- _What is needed_: Give every line below again, exactly.

********************

Cardiolipin Biosynthesis CL(12:0(3-OH)/i-19:0/12:0(3-OH)/i-19:0) (SMP0671745)

Organism: Escherichia coli DORA_B_14
Category: Metabolite Pathway / Metabolic
Propagated by homology from SMP0641380

Description:
Phospholipids are membrane components in E. coli. The major phospholipids of E. coli are phosphatidylethanolamine, phosphatidylglycerol, and cardiolipin. All phospholipids contain sn-glycerol-3-phosphate esterified with fatty acids at the sn-1 and sn-2 positions. The reaction starts from a glycerone phosphate (dihydroxyacetone phosphate) produced in glycolysis. The glycerone phosphate is transformed into an sn-glycerol 3-phosphate (glycerol 3 phosphate) by NADPH-driven glycerol-3-phosphate dehydrogenase. sn-Glycerol 3-phosphate is transformed to a 1-acyl-sn-glycerol 3-phosphate (lysophosphatidic acid). This can be achieved by an sn-glycerol-3-phosphate acyltransferase that interacts either with a long-chain acyl-CoA or with an acyl-[acp]. The 1-acyl-sn-glycerol 3-phosphate is transformed into a 1,2-diacyl-sn-glycerol 3-phosphate (phosphatidic acid) through a 1-acylglycerol-3-phosphate O-acyltransferase. This compound is then converted into a CPD-diacylglycerol through a CTP phosphatidate cytididyltransferase. CPD-diacylglycerol can be transformed either into an L-1-phosphatidylserine or an L-1-phosphatidylglycerol-phosphate through a phosphatidylserine synthase or a phosphatidylglycerophosphate synthase, respectively. The L-1-phosphatidylserine transforms into L-1-phosphatidylethanolamine through a phosphatidylserine decarboxylase. On the other hand, L-1-phosphatidylglycerol-phosphate gets transformed into an L-1-phosphatidyl-glycerol through a phosphatidylglycerophosphatase. These 2 products combine to produce a cardiolipin and an ethanolamine. The L-1 phosphatidyl-glycerol can also interact with cardiolipin synthase resulting in a glycerol and a cardiolipin.

References:
PMID 8041620, PMID 9278503, PMID 16738553, PMID 10074094, PMID 6251087, PMID 6997313, PMID 1557036, PMID 2995358, PMID 2002065, PMID 9205837, PMID 3042771, PMID 7610040, PMID 2846511, PMID 8940025, PMID 9097039, PMID 2846510, PMID 8905232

********************

- _Exercise answer_:
Cardiolipin Biosynthesis CL(12:0(3-OH)/i-19:0/12:0(3-OH)/i-19:0) (SMP0671745)

Organism: Escherichia coli DORA_B_14
Category: Metabolite Pathway / Metabolic
Propagated by homology from SMP0641380

Description:
Phospholipids are membrane components in E. coli. The major phospholipids of E. coli are phosphatidylethanolamine, phosphatidylglycerol, and cardiolipin. All phospholipids contain sn-glycerol-3-phosphate esterified with fatty acids at the sn-1 and sn-2 positions. The reaction starts from a glycerone phosphate (dihydroxyacetone phosphate) produced in glycolysis. The glycerone phosphate is transformed into an sn-glycerol 3-phosphate (glycerol 3 phosphate) by NADPH-driven glycerol-3-phosphate dehydrogenase. sn-Glycerol 3-phosphate is transformed to a 1-acyl-sn-glycerol 3-phosphate (lysophosphatidic acid). This can be achieved by an sn-glycerol-3-phosphate acyltransferase that interacts either with a long-chain acyl-CoA or with an acyl-[acp]. The 1-acyl-sn-glycerol 3-phosphate is transformed into a 1,2-diacyl-sn-glycerol 3-phosphate (phosphatidic acid) through a 1-acylglycerol-3-phosphate O-acyltransferase. This compound is then converted into a CPD-diacylglycerol through a CTP phosphatidate cytididyltransferase. CPD-diacylglycerol can be transformed either into an L-1-phosphatidylserine or an L-1-phosphatidylglycerol-phosphate through a phosphatidylserine synthase or a phosphatidylglycerophosphate synthase, respectively. The L-1-phosphatidylserine transforms into L-1-phosphatidylethanolamine through a phosphatidylserine decarboxylase. On the other hand, L-1-phosphatidylglycerol-phosphate gets transformed into an L-1-phosphatidyl-glycerol through a phosphatidylglycerophosphatase. These 2 products combine to produce a cardiolipin and an ethanolamine. The L-1 phosphatidyl-glycerol can also interact with cardiolipin synthase resulting in a glycerol and a cardiolipin.

References:
PMID 8041620, PMID 9278503, PMID 16738553, PMID 10074094, PMID 6251087, PMID 6997313, PMID 1557036, PMID 2995358, PMID 2002065, PMID 9205837, PMID 3042771, PMID 7610040, PMID 2846511, PMID 8940025, PMID 9097039, PMID 2846510, PMID 8905232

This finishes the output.